Shingles is a common disease caused by the chickenpox virus. In the past, primary chickenpox typically occurred during the childhood years. The chickenpox vaccine was developed in 1995 and has been routinely administered to children in developed countries for many years. So, it is currently rare for a healthy child to develop chickenpox after receiving the vaccine. However, as the immunity to chickenpox declines over time, individuals grow susceptible to a secondary infection, which we call shingles. Most commonly, the infection manifests itself as a painful rash occurring on one side of the trunk of the body. The second most common location is on one side of the face and scalp.
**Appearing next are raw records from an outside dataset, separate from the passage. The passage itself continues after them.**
Organism: Xenopus tropicalis

Inferred computationally, by protein orthology, from the curated human pathway; names of forms and residue numbers follow that pathway's proteins.

Steps, following the curated links (steps without a link are placed after those that make their inputs):

1. ATP1A:ATP1B:FXYD binds cardiac glycosides
Reaction: ATP1A:ATP1B:FXYD [plasma membrane] + cardiac glycosides [extracellular region] → ATP1A:ATP1B:FXYD:cardiac glycosides [plasma membrane]
Where:
  ATP1A:ATP1B:FXYD = complex of FXYDs, ATP1A, ATP1B
  FXYDs = any of FXYD1, FXYD6
  ATP1A = any of ATP1A1, ATP1A2, ATP1A3
  ATP1B = any of ATP1B1, ATP1B2, ATP1B3
  cardiac glycosides = any of ouabain, digoxin, digitoxin, acetyldigitoxin, deslanoside
  ouabain = ouabain [Guide to Pharmacology:4826]
  digoxin = digoxin [Guide to Pharmacology:4726]
  digitoxin = digitoxin [Guide to Pharmacology:6782]
  acetyldigitoxin = acetyldigitoxin [Guide to Pharmacology:6794]
  deslanoside = deslanoside [Guide to Pharmacology:6806]
  ATP1A:ATP1B:FXYD:cardiac glycosides = complex of ATP1A:ATP1B:FXYD, cardiac glycosides
References, PMID: 6328127, 20388710, 28645727, 25994790, 19751721

2. ATP1A:ATP1B:FXYD exchanges 3Na+ for 2K+
Reaction: H2O [cytosol] + 2 K+ [extracellular region] + ATP [cytosol] + 3 Na+ [cytosol] → ADP [cytosol] + 3 Na+ [extracellular region] + Pi [cytosol] + 2 K+ [cytosol]
Catalysed by: ATP1A:ATP1B:FXYD [plasma membrane], P-type sodium:potassium-exchanging transporter activity (EC 7.2.2.13)
Negative regulators: ATP1A:ATP1B:FXYD:cardiac glycosides [plasma membrane]
References, PMID: 15260953, 2430951, 8798450, 12953268, 16403837, 11062458, 15174025, 2559024, 2838329, 2477373, 17357072, 12119109, 8918259

3. KCNJ11:ABCC9 binds nicorandil
Reaction: KCNJ11:ABCC9 [plasma membrane] + nicorandil [extracellular region] → KCNJ11:ABCC9:nicorandil [plasma membrane]
Where:
  KCNJ11:ABCC9 = complex of Ghost homologue of ABCC9, kcnj21
  nicorandil = nicorandil [Guide to Pharmacology:2411]
  KCNJ11:ABCC9:nicorandil = complex of KCNJ11:ABCC9, nicorandil
References, PMID: 31831918, 10220561, 2150592

4. KCNJ11:ABCC9 transports K+ from extracellular region to cytosol
Reaction: K+ [extracellular region] → K+ [cytosol]
Catalysed by: KCNJ11:ABCC9 [plasma membrane], inward rectifier potassium channel activity
Positive regulators: KCNJ11:ABCC9:nicorandil [plasma membrane]
References, PMID: 9831708, 17855752

5. DMPK phosphorylates PLN
Reaction: PLN pentamer [sarcoplasmic reticulum membrane] + 5 ATP [cytosol] → 5 ADP [cytosol] + p-S16-PLN pentamer [sarcoplasmic reticulum membrane]
Catalysed by: DMPK dimer [sarcoplasmic reticulum membrane], protein serine/threonine kinase activity (EC 2.7.11.-)
Where:
  PLN pentamer = complex of 5 PLN
  p-S16-PLN pentamer = complex of 5 p-S16-PLN
  p-S16-PLN: with O-phospho-L-serine at 16
  DMPK dimer = complex of 2 DMPK (stk38)
References, PMID: 15598648, 10913253, 12832055, 22427649
Next: step 6

6. Sequestration of Ca2+ to intracellular stores
Reaction: 2 Ca2+ [cytosol] + 2 H+ [endoplasmic reticulum lumen] → 2 H+ [cytosol] + 2 Ca2+ [endoplasmic reticulum lumen]
Catalysed by: ATP2A1-3 [endoplasmic reticulum membrane], P-type calcium transporter activity (EC 7.2.2.10)
Positive regulators: p-S16-PLN pentamer [sarcoplasmic reticulum membrane] | SRI [sarcoplasmic reticulum membrane]
Negative regulators: PLN pentamer [sarcoplasmic reticulum membrane]
Where:
  ATP2A1-3 = any of ATP2A1, ATP2A3
References, PMID: 12167852, 7702581, 7929371, 2953725, 23362265, 2844796, 15754088

7. PMCA extrusion of Ca2+
Reaction: Ca2+ [cytosol] → Ca2+ [extracellular region]
Catalysed by: PMCAs [plasma membrane], P-type calcium transporter activity (EC 7.2.2.10)
Where:
  PMCAs = any of ATP2B1, ATP2B2, ATP2B3
References, PMID: 2844759, 6218823, 5961668, 15709690

8. SLC8A1,2,3 exchange 3Na+ for Ca2+
Reaction: 3 Na+ [extracellular region] + Ca2+ [cytosol] → Ca2+ [extracellular region] + 3 Na+ [cytosol]
Catalysed by: SLC8A1,2,3 [plasma membrane], calcium:sodium antiporter activity
Positive regulators: SRI [sarcoplasmic reticulum membrane]
Where:
  SLC8A1,2,3 = any of SLC8A1, SLC8A2, SLC8A3
References, PMID: 8021246, 20298697, 12406570, 1374913, 26421717

9. PRKACA phosphorylates TNNI3
Reaction: TNNI3 + 2 ATP → 2 ADP + phospho-tnni3
Location: cytosol
Catalysed by: PRKACA, cAMP-dependent protein kinase activity (EC 2.7.11.11)
Where:
  phospho-tnni3: with O-phospho-L-serine at 23, O-phospho-L-serine at 24
References, PMID: 22972900, 23610579, 2226863, 9346285

10. PRKACA phosphorylates PLN
Reaction: PLN pentamer [sarcoplasmic reticulum membrane] + 5 ATP [cytosol] → 5 ADP [cytosol] + p-S16-PLN pentamer [sarcoplasmic reticulum membrane]
Catalysed by: PRKACA [cytosol], cAMP-dependent protein kinase activity (EC 2.7.11.11)
References, PMID: 22707725, 21108950

11. Calcium Influx via TRPC1
Reaction: Ca2+ [extracellular region] → Ca2+ [cytosol]
Catalysed by: STIM1:TRPC1 [plasma membrane], monoatomic cation channel activity (active unit: TRPC1)
Where:
  STIM1:TRPC1 = complex of TRPC1, STIM1 Dimer
  STIM1 Dimer = complex of 2 STIM1
References, PMID: 18995841, 22210847, 17224452, 17486119
Follows, from another pathway: STIM1 Binds TRPC1

12. Transport of Ca++ from platelet dense tubular system to cytoplasm
Reaction: Ca2+ [platelet dense tubular network lumen] → Ca2+ [cytosol]
Catalysed by: IP3R tetramer:I(1,4,5)P3:4xCa2+ [platelet dense tubular network membrane], calcium channel activity
Where:
  IP3R tetramer:I(1,4,5)P3:4xCa2+ = complex of 4 I(1,4,5)P3, IP3R tetramer, 4 Ca2+
  I(1,4,5)P3 = 1D-myo-inositol 1,4,5-trisphosphate(6-)
  IP3R tetramer = complex of 4 IP3R subunits
  IP3R subunits = any of ITPR2, ITPR3, ITPR1
References, PMID: 1693919, 11413485, 17429043
Follows, from another pathway: Binding of IP3 to IP3 receptor
Leads on, in another pathway, to: Activation of conventional Protein Kinase C

Members (27): A0A803J9X5, atp1a1, atp1a2, atp1a3, atp1b1, atp1b2, atp1b3, atp2a1, atp2a3, atp2b1, atp2b2, atp2b3, fxyd1, fxyd6, itpr1, itpr2, itpr3, pln, prkaca, slc8a1, slc8a2, slc8a3, sri, stim1, stk38, tnni3, trpc1

Name of the pathway: Ion homeostasis
Reactome R-XTR-5578775; GO: regulation of cardiac conduction (GO:1903779)

Part of: Cardiac conduction

References, PMID: 26140724, 17017901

If the rash occurs in that second location, it can attack the eye directly, causing permanent visual damage and chronic eye pain. In many cases, the risk of this can be decreased by prompt treatment. At the Indiana Eye Clinic, all of our doctors are thoroughly trained in the emergency management of shingles involving the eye structures. We work closely with your primary care physician to optimize your treatment and minimize the risks of chronic complications.
Prior to the development of the chickenpox vaccine, the lifetime risk of developing shingles was between 10-20 percent in individuals who had suffered from chickenpox earlier in life. Most experts believe that the immunity to chickenpox resulting from the childhood vaccine is not as long-lasting as the immunity from an actual case of chickenpox. Therefore, the incidence of shingles is expected to increase in the future among individuals who were born after the early ’90s. In addition, it is expected that shingles in this group of patients may occur at a younger average age than their predecessors. Not all experts agree on this subject but the shingles vaccine is expected to be recommended for these individuals by the time they reach the age of 50.
If you were born before 1990, you still are faced with a 10-20 percent risk of contracting shingles. Usually the disease would appear after age 60 in your group. Ophthalmologists commonly see patients over age 60 who are suffering from shingles occurring on the face and scalp. In most patients, the disease is self-limiting and resolves without long-term complications in 2-3 weeks. Unfortunately there is a small group of shingles patients who suffer long-term complications of this disease.
The best option for this disease is prevention. The shingles vaccine (Zostavax) has been shown to greatly decrease the risk of shingles. The vaccine is approved by the Food and Drug Administration for adults 50 and older. It is currently recommended for adults 60 and older with normal immune systems and no known allergies to the components of the vaccine.